RECORDS TO USE —
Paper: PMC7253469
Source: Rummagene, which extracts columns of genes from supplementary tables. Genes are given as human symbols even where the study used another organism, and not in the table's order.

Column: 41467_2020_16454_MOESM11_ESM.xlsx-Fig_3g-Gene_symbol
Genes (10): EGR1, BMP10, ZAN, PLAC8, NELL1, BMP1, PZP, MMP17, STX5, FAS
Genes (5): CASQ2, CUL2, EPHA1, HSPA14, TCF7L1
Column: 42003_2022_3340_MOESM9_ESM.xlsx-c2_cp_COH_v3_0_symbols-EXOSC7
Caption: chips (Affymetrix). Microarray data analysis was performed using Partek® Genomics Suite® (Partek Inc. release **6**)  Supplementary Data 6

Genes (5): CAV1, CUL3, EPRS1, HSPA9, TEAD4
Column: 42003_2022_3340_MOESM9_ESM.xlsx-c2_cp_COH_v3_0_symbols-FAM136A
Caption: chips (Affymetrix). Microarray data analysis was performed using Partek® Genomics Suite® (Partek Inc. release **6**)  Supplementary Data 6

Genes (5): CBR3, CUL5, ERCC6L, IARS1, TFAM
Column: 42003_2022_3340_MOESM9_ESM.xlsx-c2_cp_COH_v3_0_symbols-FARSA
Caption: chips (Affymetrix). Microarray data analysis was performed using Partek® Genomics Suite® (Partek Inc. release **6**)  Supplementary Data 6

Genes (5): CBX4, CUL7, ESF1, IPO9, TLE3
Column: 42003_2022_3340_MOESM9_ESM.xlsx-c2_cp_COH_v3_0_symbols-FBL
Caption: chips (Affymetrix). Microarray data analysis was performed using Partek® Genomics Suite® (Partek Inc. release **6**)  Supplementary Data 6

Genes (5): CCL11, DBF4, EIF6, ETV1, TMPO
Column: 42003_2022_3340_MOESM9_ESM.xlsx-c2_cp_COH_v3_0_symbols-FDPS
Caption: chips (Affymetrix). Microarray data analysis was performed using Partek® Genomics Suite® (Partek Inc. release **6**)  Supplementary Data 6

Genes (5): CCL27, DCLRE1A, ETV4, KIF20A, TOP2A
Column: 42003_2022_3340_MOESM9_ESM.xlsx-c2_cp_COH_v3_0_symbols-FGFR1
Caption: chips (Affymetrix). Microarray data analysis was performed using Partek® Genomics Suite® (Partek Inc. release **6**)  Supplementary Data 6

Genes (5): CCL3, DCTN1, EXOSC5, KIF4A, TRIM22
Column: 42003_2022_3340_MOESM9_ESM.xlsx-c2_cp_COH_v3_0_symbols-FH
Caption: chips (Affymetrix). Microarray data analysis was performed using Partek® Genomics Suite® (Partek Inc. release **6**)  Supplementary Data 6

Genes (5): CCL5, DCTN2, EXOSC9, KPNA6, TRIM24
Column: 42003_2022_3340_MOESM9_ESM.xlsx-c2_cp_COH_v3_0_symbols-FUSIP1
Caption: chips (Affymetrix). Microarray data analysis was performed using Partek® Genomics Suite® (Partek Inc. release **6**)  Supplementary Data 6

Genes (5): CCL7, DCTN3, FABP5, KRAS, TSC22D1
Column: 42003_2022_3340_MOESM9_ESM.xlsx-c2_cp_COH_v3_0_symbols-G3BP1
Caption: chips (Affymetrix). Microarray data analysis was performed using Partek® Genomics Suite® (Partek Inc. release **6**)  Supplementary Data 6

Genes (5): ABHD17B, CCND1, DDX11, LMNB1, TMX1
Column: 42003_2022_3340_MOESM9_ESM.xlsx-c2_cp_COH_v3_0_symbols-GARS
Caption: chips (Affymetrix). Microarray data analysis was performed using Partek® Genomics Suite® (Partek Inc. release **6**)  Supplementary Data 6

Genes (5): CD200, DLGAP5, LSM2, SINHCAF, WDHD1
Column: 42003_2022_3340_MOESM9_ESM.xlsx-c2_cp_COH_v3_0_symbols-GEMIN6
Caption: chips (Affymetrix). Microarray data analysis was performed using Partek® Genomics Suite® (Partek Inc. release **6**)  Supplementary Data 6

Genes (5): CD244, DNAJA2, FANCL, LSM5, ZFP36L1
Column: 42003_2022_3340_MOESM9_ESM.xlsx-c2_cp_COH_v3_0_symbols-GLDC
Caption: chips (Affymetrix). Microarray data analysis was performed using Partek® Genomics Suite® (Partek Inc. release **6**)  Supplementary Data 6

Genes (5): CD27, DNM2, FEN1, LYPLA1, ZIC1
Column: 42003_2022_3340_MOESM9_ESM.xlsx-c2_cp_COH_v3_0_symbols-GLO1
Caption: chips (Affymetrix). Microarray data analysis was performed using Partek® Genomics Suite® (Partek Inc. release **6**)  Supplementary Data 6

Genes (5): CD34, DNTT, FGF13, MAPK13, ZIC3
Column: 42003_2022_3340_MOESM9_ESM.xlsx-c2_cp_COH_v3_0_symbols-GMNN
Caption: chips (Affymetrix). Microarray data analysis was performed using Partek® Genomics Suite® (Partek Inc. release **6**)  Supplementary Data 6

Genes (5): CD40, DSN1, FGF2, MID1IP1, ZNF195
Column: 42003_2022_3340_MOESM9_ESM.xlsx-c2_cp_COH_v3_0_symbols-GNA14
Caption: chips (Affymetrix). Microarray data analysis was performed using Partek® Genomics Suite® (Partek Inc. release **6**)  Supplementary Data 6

ACTIVITY —
With both ends included, please retype exactly the lines from the line containing "Genes (5): CD244, DNAJA2, FANCL, LSM5, ZFP36L1" to the final line of the data.

RESULT OF THIS TASK —
Genes (5): CD244, DNAJA2, FANCL, LSM5, ZFP36L1
Column: 42003_2022_3340_MOESM9_ESM.xlsx-c2_cp_COH_v3_0_symbols-GLDC
Caption: chips (Affymetrix). Microarray data analysis was performed using Partek® Genomics Suite® (Partek Inc. release **6**)  Supplementary Data 6

Genes (5): CD27, DNM2, FEN1, LYPLA1, ZIC1
Column: 42003_2022_3340_MOESM9_ESM.xlsx-c2_cp_COH_v3_0_symbols-GLO1
Caption: chips (Affymetrix). Microarray data analysis was performed using Partek® Genomics Suite® (Partek Inc. release **6**)  Supplementary Data 6

Genes (5): CD34, DNTT, FGF13, MAPK13, ZIC3
Column: 42003_2022_3340_MOESM9_ESM.xlsx-c2_cp_COH_v3_0_symbols-GMNN
Caption: chips (Affymetrix). Microarray data analysis was performed using Partek® Genomics Suite® (Partek Inc. release **6**)  Supplementary Data 6

Genes (5): CD40, DSN1, FGF2, MID1IP1, ZNF195
Column: 42003_2022_3340_MOESM9_ESM.xlsx-c2_cp_COH_v3_0_symbols-GNA14
Caption: chips (Affymetrix). Microarray data analysis was performed using Partek® Genomics Suite® (Partek Inc. release **6**)  Supplementary Data 6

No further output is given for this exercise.